Winkler testified that the “conversation about termination ensued” after he asked Hobbs whether she trusted Adams, and the then-minority leader responded that she did not.
“It’s a problem if the leader of the caucus doesn’t trust an individual member of the staff,” he said, calling the termination a “consensus decision.”
Adams was terminated for “abandonment of position” and “insubordinate behavior,” according to Winkler’s November testimony.
Hobbs had testified in 2019 that it’s “never an easy decision to terminate someone’s employment,” but “I think we all agreed that we had lost trust and confidence in Ms. Adams and that was why that decision was made.”
Adams told CNN she was stunned that Hobbs made so little effort to understand or address the pay and workload issues that she raised — and showed “no care and no concern” as to why she was absent from work at the time that she was terminated.
“You are going to take away someone’s livelihood from them for reasons seven years later that you can’t even remember or articulate, and had no direct knowledge of at all?” Adams told CNN, calling that a “blatant disregard” for an employee’s welfare. “I mean, I’m the only African American staffer in either chamber, right? And nothing in her mind says: ‘Can we just see what’s going on here?'”
In addition to apologizing to Adams in a 2019 statement, Hobbs testified that she left Adams a voicemail and told her she wished she’d been a “better ally.”

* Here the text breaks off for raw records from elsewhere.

## Reaction sequence 54
2) 1-Deoxy-D-xylulose 5-phosphate <=> 2-C-Methyl-D-erythritol 4-phosphate. 2-C-Methyl-D-erythritol 4-phosphate + NADP+ <=> 1-Deoxy-D-xylulose 5-phosphate + NADPH + H+ (R05688, EC 1.1.1.267). Catalysed by 1-deoxy-D-xylulose-5-phosphate reductoisomerase: dxr (L103DPR2_02052).
3) 2-C-Methyl-D-erythritol 4-phosphate <=> 4-(Cytidine 5'-diphospho)-2-C-methyl-D-erythritol. 2-C-Methyl-D-erythritol 4-phosphate + CTP <=> 4-(Cytidine 5'-diphospho)-2-C-methyl-D-erythritol + Diphosphate (R05633, EC 2.7.7.60). Catalysed by 2-C-methyl-D-erythritol 4-phosphate cytidylyltransferase: ispD (L103DPR2_02079).
4) 4-(Cytidine 5'-diphospho)-2-C-methyl-D-erythritol <=> 2-Phospho-4-(cytidine 5'-diphospho)-2-C-methyl-D-erythritol. 4-(Cytidine 5'-diphospho)-2-C-methyl-D-erythritol + ATP <=> 2-Phospho-4-(cytidine 5'-diphospho)-2-C-methyl-D-erythritol + ADP (R05634, EC 2.7.1.148). Catalysed by 4-diphosphocytidyl-2-C-methyl-D-erythritol kinase: ispE (L103DPR2_00891).
5) 2-Phospho-4-(cytidine 5'-diphospho)-2-C-methyl-D-erythritol <=> 2-C-Methyl-D-erythritol 2,4-cyclodiphosphate. 2-Phospho-4-(cytidine 5'-diphospho)-2-C-methyl-D-erythritol <=> 2-C-Methyl-D-erythritol 2,4-cyclodiphosphate + CMP (R05637, EC 4.6.1.12). Catalysed by 2-C-methyl-D-erythritol 2,4-cyclodiphosphate synthase: ispF (L103DPR2_02078).
6) 2-C-Methyl-D-erythritol 2,4-cyclodiphosphate <=> 1-Hydroxy-2-methyl-2-butenyl 4-diphosphate. 2-C-Methyl-D-erythritol 2,4-cyclodiphosphate + 2 Reduced ferredoxin <=> 1-Hydroxy-2-methyl-2-butenyl 4-diphosphate + H2O + 2 Oxidized ferredoxin (R08689, EC 1.17.7.1). Catalysed by (E)-4-hydroxy-3-methylbut-2-enyl-diphosphate synthase: ispG (L103DPR2_01833). Alternatively: 1-Hydroxy-2-methyl-2-butenyl 4-diphosphate + H2O + Oxidized flavodoxin <=> 2-C-Methyl-D-erythritol 2,4-cyclodiphosphate + Reduced flavodoxin (R10859, EC 1.17.7.3). Catalysed by (E)-4-hydroxy-3-methylbut-2-enyl-diphosphate synthase: ispG.
7) 1-Hydroxy-2-methyl-2-butenyl 4-diphosphate <=> Isopentenyl diphosphate. 1-Hydroxy-2-methyl-2-butenyl 4-diphosphate + 2 Reduced ferredoxin + 2 H+ <=> Isopentenyl diphosphate + 2 Oxidized ferredoxin + H2O (R05884, EC 1.17.7.4). Catalysed by 4-hydroxy-3-methylbut-2-en-1-yl diphosphate reductase: ispH (L103DPR2_00847).
8) Isopentenyl diphosphate <=> Dimethylallyl diphosphate. Reaction R01123. No gene of this genome is placed on this step.

## Reaction sequence 55
1) Glycine <=> L-Serine. 5,10-Methylenetetrahydrofolate + Glycine + H2O <=> Tetrahydrofolate + L-Serine (R00945, EC 2.1.2.1). Catalysed by glycine hydroxymethyltransferase: glyA2 (L103DPR2_02222).
2) L-Serine <=> Hydroxypyruvate. L-Serine + Glyoxylate <=> Hydroxypyruvate + Glycine (R00588, EC 2.6.1.45). Catalysed by alanine-glyoxylate transaminase / serine-glyoxylate transaminase / serine-pyruvate transaminase: L103DPR2_01971.
3) Hydroxypyruvate <=> D-Glycerate. D-Glycerate + NAD+ <=> Hydroxypyruvate + NADH + H+ (R01388, EC 1.1.1.81). Catalysed by glyoxylate/hydroxypyruvate/2-ketogluconate reductase: ghrB_2 (L103DPR2_02136); glyoxylate/hydroxypyruvate reductase: ghrA (L103DPR2_00021).
4) D-Glycerate <=> 2-Phospho-D-glycerate. D-Glycerate + ATP <=> 2-Phospho-D-glycerate + ADP (R08572, EC 2.7.1.165). Catalysed by glycerate 2-kinase: ttuD (L103DPR2_01162).
5) 2-Phospho-D-glycerate <=> Phosphoenolpyruvate. Reaction R00658 (eno), as in step 2 of reaction sequence 11.
6) Phosphoenolpyruvate <=> Oxaloacetate. Reaction R00345 (ppc), as in step 3 of reaction sequence 51.
7) Oxaloacetate <=> (S)-Malate. Reaction R00342 (mdh), as in step 10 of reaction sequence 5.
8) (S)-Malate <=> L-Malyl-CoA. Reaction R01256. No gene of this genome is placed on this step.
9) L-Malyl-CoA <=> Glyoxylate. Reaction R00473. No gene of this genome is placed on this step.
10) Glyoxylate <=> Glycine. Reaction R00588 (L103DPR2_01971), as in step 2 of reaction sequence 55.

Adams said she still has never spoken to Hobbs directly beyond their interactions in court since she was fired, and that she believes Hobbs’ public apology in December was driven by political pressure.
“She has always, up until the second week of November of 2021, been adamant, been righteously indignant — it has been a point of pride — that she has been justified,” Adams said.
“She has articulated proudly and loudly in many different venues her decision to terminate my employment, so to see this about-face eleven-and-a-half months out from a gubernatorial election, it’s shocking. It really is shocking.”